Мейсон запускает в полет воздушного змея и, время от времени ослабляя бечевку, наблюдает, как тот покачивается на ветру. Ли не устает удивляться способности сына погружаться в какое-то занятие настолько плотно, что у него не возникает ни малейшего желания бегать, прыгать или играть. Ли приводит его на свои встречи с подругами специально, чтобы он поиграл с другими детьми. Но каждую неделю клянется себе больше так не делать, потому что он остается предоставлен самому себе.

– Готов, милый?

Мейсон кивает и начинает сматывать бечевку, опуская воздушного змея. Относит его в багажник и пристегивается к детскому автокреслу. Домой они едут молча – Мейсон сегодня не в настроении слушать радио, а Ли вновь погрузилась в привычные мысли. Кто она? Кем стала?

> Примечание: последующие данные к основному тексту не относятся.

Gene set: GOBP_MAINTENANCE_OF_DNA_REPEAT_ELEMENTS
Species: Mus musculus
Database: MSigDB 2026.2.Mm, GO biological process
Description: maintenance of DNA repeat elements
Exact source: GO:0043570

Members (5):
Axin2, Msh2, Msh3, Tcf7l2, Zmpste24
# NAD+-dinitrogen-reductase ADP-D-ribosyltransferase activity

Organism: Canis lupus familiaris
Source: Gene Ontology annotations
Aspect: molecular function
Evidence codes: IEA electronic annotation

Catalysis of the reaction: NAD+ + [dinitrogen reductase] = nicotinamide + ADP-D-ribosyl-[dinitrogen reductase].

Genes annotated directly (1):
- NEURL4 (neuralized E3 ubiquitin protein ligase 4): enables, IEA

Identifier: GO:0030701
Synonyms: NAD-dinitrogen-reductase ADP-D-ribosyltransferase activity
Parent terms: is a pentosyltransferase activity
Set: esophageal cancer
Species: Homo sapiens
Database: Harmonizome dataset DISEASES Text-mining Gene-Disease Association Evidence Scores
Description: A gastrointestinal system cancer that is located_in the esophagus. (Human Disease Ontology, DOID_5041)
Set type: disease
Association: gene-disease associations from automated text-mining of biomedical literature
Measurement: association by text-mining

Genes (720):
TP53, ALDH2, ADH1B, SMUG1, CCND1, NAA10, ECRG4, PTGS2, ATP12A, ATP4A, ADH4, PLCE1, EGFR, CYP2E1, ERBB2, CDKN2A, CDH1, PDPN, FHIT, FGF4, ZNF135, GSTP1, GSTM1, SPINK13, CYP1A1,
PCNA, KLK7, MIR21, ALB, VEGFC, BAX, NPY1R, GSTT4, GSTT1, ERCC1, BIRC5, SPINK7, B4GALT5, SCN10A, HRAS, EMILIN3, MMP2, CD6, AKT1, TMPRSS11B, DELEC1, ERCC2, CASP3, SPRR3, XRCC1,
KRT4, MTHFR, CYP2A6, SLC44A3, CDX2, TESMIN, CXCR4, MIR145, MIR203A, GRB7, ANXA1, BABAM2, UBE2O, IL6, FZD7, TYMS, HPD, CRP, PPFIA1, METTL21A, EPHX1, HPSE, SART3, NAA35, DPYD,
CTNNB1, VEGFA, STK31, CDK4, DZIP1L, GSTA1, TEF, GAST, CDKN1A, GSTA4, TTR, RHBDF2, GSTA3, GSTA2, NAIF1, TYMP, TMPRSS11A, TERT, GPS1, ANKRD11, MAN2C1, CCNB1, GPS2, NBL1, TNRC6C,
NXN, WFDC5, SAMM50, MTA1, FSCN1, MMP8, PLK1, MUC1, SLC52A3, KRT16, ZNF207, CTAG2, THSD1, HPGDS, RPL15, CD44, RNGTT, MMP9, MMP7, TGM3, DCTPP1, PPL, PIK3CA, GPX7, DNAH17,
MDM2, PDPR, CD34, HID1, HIF1A, ZRANB3, HOXC6, SRY, SLC46A2, MIR192, KRT13, ELP1, RSRC2, GHRL, IGF1R, MAP3K21, SGPP2, RPP21, POLR1H, TGFB1, GPX2, LTO1, RARB, RBBP6, SOX17,
KRAS, BCL2, ODC1, HELQ, ELANE, TMEM11, RUNX3, DNMT3B, HLA-C, COX7A2, FASLG, TF, KLF5, RIOX2, CCNG2, MAL, ANXA13, STAT3, RPL28, NRAS, ACP6, LY6K, GOSR1, LRATD2, ZXDC,
ANXA5, CDKN1B, GTF2H3, FLT1, MUC2, ANO4, HEBP2, FOXF1, GADD45B, CXCL8, BMI1, PRDX1, FAT4, NQO2, BCL2L1, MYCL, FOXC2, JUN, MDC1, GADD45A, ERCC4, PDPK1, NFAM1, MAGEA3, DZIP1,
KRT14, FARSB, MMP1, SOX2, DEGS2, IFITM1, SLC2A1, BTG1, DDX21, STK36, GCAT, MUC6, FOXL1, HNF4A, MAGOH, SOD2, AURKA, MKI67, MAGEA1, EYA4, CD4, PTGER4, MCM4, EMP1, MIRLET7C,
HOXC8, MGMT, MET, DENND2D, MRPS12, SUFU, HOOK2, RYK, OGG1, RBMS3, NAT2, MDK, GP5, MTMR9, SBK1, PLAU, FGFR2, MTOR, XPC, CCN4, CDX1, MAGOHB, ZNF296, CBX8, DNMT1,
ACTB, NLRP9, CRIP2, CAPZA2, NUDT6, SART1, MAGEA8, GLI1, ABCG2, ACTG1, PEBP1, TTK, EGR1, SEMA4C, PTK7, OIP5, CRYZ, IL27, RASSF1, MACC1, TNFRSF6B, SCEL, NDRG1, CCNL2, IVL,
UMPS, ALCAM, FBXL19, SOX4, TNF, SLC22A17, PYM1, LEP, DVL3, SI, ARHGAP9, FZD2, TGFBR2, BANF2, RPL7P32, ANXA2, PTPN21, S100A4, PIR, SEC14L1, IGF1, SRSF7, NANOG, RBM38, IL20RA,
SHE, COXFA4, CRNN, ABCC5, IL1B, FEN1, AJUBA, HOXA13, FOXP3, ARPC1A, YES1, CDC25B, SSR1, OR10K2, GPR17, NKX2-8, SMO, SOX6, DKK1, TIMP3, PTEN, PPIG, MYC, IL2, ALYREF,
ST7L, HK2, NOCT, TFPI2, CDAN1, SCRT1, POLB, FAP, MXI1, DSC2, KRT19, LATS2, ADH7, ABO, PPP4C, HK3, HABP4, CYP2C18, MCM2, FOXR1, FGF19, WNT2B, LAPTM4B, SEL1L, FGF1,
EEF2, SRC, MIR27B, CSAG2, CSAG3, AURKB, ANO3, CDX4, RAD51, DNTT, HOXC9, PTCH2, EPCAM, MIXL1, RPSA, MAGEB1, PDCD4, AASDHPPT, MLH1, NMT2, MIR31, IL15RA, ERBB3, MT2A, MMP14,
SHH, MUC4, MIR25, MAP3K9, HDGF, HHIP, CACNA2D3, GPX3, RASSF10, ANKRD6, KIF22, ZHX2, DAP, CRIP1, ABCA5, ABCB1, CTTN, FGF2, HOXC5, NQO1, CDK6, PLA2G2A, MAP7, SLC5A8, GSK3B,
ZNF217, RAD23B, EPB42, PPCS, AFP, CASP9, NOTCH1, NKD2, SMARCA2, CCND2, FOS, WNT11, MCRS1, IGFBP3, CDKN2B, LDOC1, UPRT, DAB2, FADD, WASL, TAPBP, ZEB1, WNT10B, S100A8, LDHB,
RHOU, SLC7A5, CD24, TENM2, NUDC, RPL14, IFNA5, ANO2, AZIN1, PDGFB, MSH3, CXCL3, EIF2AK3, GADD45G, MSH2, POLK, CENPH, TPM2, H2AX, DEPDC1, TM4SF5, FAT2, SFN, HOXB7, FGFR1,
FASN, FGF8, IGF2, NONO, BIRC2, MYCBP, GPX1, CASP8, HBA2, CELSR1, PRICKLE2, SUGP1, HELZ, CD80, KRT8, EBF2, EFNA4, PRTN3, KLF4, PTHLH, FGF12, MCM7, KIF27, FTL, FTH1,
GPR39, MIR100, DIABLO, SSRP1, FCGR1BP, FN1, FAT3, GSTM3, PF4V1, SSNA1, PPARG, CSTB, ADIPOR2, EMP3, ZEB2, CSNK1E, INTS11, RAD54B, H3-7, MIR10B, PTPN1, MUC5B, CYP3A7, MT1H, GNL3L,
XPA, FCGBP, HBA1, AKR1C2, CHFR, CCN1, H3-3A, H3-3B, PER1, PDLIM2, CBR3, NMUR2, S100A14, ITGA3, CSTA, DEGS1, CCDC88A, FRAT1, DHX15, PCCA, PLCD1, KIF7, PRKDC, MAGEC1, MMP11,
ANXA10, GP6, RPL7, STOML2, S100A10, SFRP1, TIMP1, SLC2A8, PCTP, S100A2, NRG4, FOXM1, CYP2C19, INCENP, ADIPOR1, MTNR1A, MAGEA9B, MAGEA9, STMN1, NFKBIA, DSG1, HOXC4, TRADD, SSTR3, DAAM2,
TUBE1, SERPINB4, MAGEA6, SRSF1, CXCR2, PAG1, PLAUR, CHEK1, IGF2BP3, EFNA2, CDK2, HSPA4, RAD54L, RPL3, SERPINB3, CDC25C, PDGFA, EBAG9, CD86, CHEK2, DYRK2, SFRP2, TAGLN2, CDH20, RAB11A,
AXIN1, NME1, NUMB, NEIL2, MUC7, MUC3A, CNTLN, MIR215, SFRP5, CXCL14, RARG, MYH3, CARD9, EVPL, CGB7, CGB5, ELF3, LEPR, SLC2A12, CGB3, CGB8, EPS8, SCO1, CYTL1, RFC3,
ATP5F1B, SLC2A6, MIB1, NDUFS3, GNLY, MYBL2, FOXN1, NDUFAB1, LY75, AMACR, AKT3, MYDGF, SNRPN, SULF2, PTF1A, RAB3D, CLDN4, CCNE1, SFRP4, GYPE, WIF1, EIF4E, AXIN2, BTRC, P4HTM,
APC, NOX5, ABCC3, TPM1, TACR3, DUSP6, REEP5, TMEM51, ANKRD2, PLA2G10, RPS15, RECK, HNF1B, RBBP8, KAT5, PPP1R15A, FKBP6, EGR3, NLN, BCL10, TERF1, RUNX2, CYP26A1, GPBAR1, MMP13,
LAMC2, FZD10, GSTM5, TACR2, CKS2, NFIC, CDK2AP1, ETV1, NFIX, PIN1, IL20RB, ATR, PINX1, MIR185, ABCE1, MIR223, SLC2A9, EBF1, CLDN3, PCDH10, SCGB2A1, AICDA, MMP28, ONECUT3, PYY,
CALD1, ALLC, RNPEP, PGC, BBS5, TAC1, PTGDR, CLEC11A, RAD18, SCGB1D1, ADAMTS9, HDAC1, GATA6, SERPINB2, APPL1, IL2RA, ARTN, DFFA, GSTT2, GATA4, RBM15, LMX1B, PDGFRB, HK1, HES5,
HAT1, INHBA, PERP, GZMA, CD83, GSTT2B, ADCY1, GML, RELN, COL4A2, TSPO, TNFRSF25, ETV4, NCOA3, GSTZ1, ITGA6, SSX4, SSX4B, PADI4, IL22RA1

– Есть хочу. Очень. Сейчас упаду в обморок от голода. – Слова Мейсона отвлекают Ли от навязчивого мысленного самобичевания.

– Не упадешь.

– Я такой голодный, что потеряю сознание ровно через сорок шесть секунд, если не съем ничего существенного, – для большей убедительности Мейсон хватается за живот.

– Ну, сорок шесть секунд скоро закончатся, – смеется Ли.

– Могла позаботиться о еде и раньше, пока я еще не терял сознание.

– Через пять минут будем дома. Подожди немного.

«Бух, бух, бух!» – Мейсон трижды пинает спинку водительского кресла, и Ли стискивает зубы.